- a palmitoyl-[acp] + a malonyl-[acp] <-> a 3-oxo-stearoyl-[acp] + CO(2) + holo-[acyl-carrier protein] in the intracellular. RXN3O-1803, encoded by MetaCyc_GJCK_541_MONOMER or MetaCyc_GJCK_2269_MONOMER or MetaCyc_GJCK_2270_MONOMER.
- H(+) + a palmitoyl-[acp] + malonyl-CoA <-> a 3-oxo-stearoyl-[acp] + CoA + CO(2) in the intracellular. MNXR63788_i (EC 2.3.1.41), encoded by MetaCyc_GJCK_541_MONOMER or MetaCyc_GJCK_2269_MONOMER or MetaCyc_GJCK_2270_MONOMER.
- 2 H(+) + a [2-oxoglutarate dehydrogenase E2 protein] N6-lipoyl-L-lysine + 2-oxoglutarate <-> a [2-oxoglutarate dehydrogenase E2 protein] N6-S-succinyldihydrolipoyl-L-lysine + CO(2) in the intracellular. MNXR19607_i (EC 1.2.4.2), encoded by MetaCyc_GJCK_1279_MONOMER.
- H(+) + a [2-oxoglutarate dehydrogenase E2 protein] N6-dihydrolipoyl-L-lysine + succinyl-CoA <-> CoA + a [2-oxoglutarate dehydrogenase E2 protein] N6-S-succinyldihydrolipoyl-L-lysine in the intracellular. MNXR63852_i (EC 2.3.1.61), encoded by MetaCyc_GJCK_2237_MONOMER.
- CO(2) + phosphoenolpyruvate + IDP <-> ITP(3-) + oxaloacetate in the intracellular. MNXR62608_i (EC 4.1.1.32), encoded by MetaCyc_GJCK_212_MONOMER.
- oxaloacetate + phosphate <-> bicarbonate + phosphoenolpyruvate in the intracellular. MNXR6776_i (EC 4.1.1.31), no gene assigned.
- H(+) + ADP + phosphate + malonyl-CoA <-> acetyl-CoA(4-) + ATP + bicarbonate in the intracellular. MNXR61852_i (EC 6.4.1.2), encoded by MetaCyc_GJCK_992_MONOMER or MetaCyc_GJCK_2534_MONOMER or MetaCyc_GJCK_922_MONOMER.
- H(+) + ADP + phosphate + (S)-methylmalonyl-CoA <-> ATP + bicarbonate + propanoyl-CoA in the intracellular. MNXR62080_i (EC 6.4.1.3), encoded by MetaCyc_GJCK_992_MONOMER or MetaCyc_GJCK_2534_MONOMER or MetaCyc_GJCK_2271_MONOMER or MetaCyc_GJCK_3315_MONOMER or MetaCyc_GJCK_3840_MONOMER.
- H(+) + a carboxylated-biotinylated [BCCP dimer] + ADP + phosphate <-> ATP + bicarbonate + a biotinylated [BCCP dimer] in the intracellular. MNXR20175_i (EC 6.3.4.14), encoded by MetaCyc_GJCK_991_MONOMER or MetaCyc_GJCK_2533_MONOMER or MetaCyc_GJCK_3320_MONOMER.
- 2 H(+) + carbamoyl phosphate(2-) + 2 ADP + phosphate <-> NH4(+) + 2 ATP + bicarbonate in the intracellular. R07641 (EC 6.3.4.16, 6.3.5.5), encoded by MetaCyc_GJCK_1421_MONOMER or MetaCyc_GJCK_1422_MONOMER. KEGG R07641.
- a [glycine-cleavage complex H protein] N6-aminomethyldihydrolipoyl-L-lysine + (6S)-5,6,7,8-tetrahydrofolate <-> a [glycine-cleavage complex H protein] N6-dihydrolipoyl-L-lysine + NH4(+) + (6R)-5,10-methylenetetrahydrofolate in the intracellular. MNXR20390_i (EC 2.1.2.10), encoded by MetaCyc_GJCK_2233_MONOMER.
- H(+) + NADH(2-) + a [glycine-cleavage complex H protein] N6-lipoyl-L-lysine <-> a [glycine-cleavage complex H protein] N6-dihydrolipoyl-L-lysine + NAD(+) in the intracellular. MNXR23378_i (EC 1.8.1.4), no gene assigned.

# # # # #

To do » Give the number of lines in the data that contain "phosphoenolpyruvate", with no other words.

Result of this exercise » 2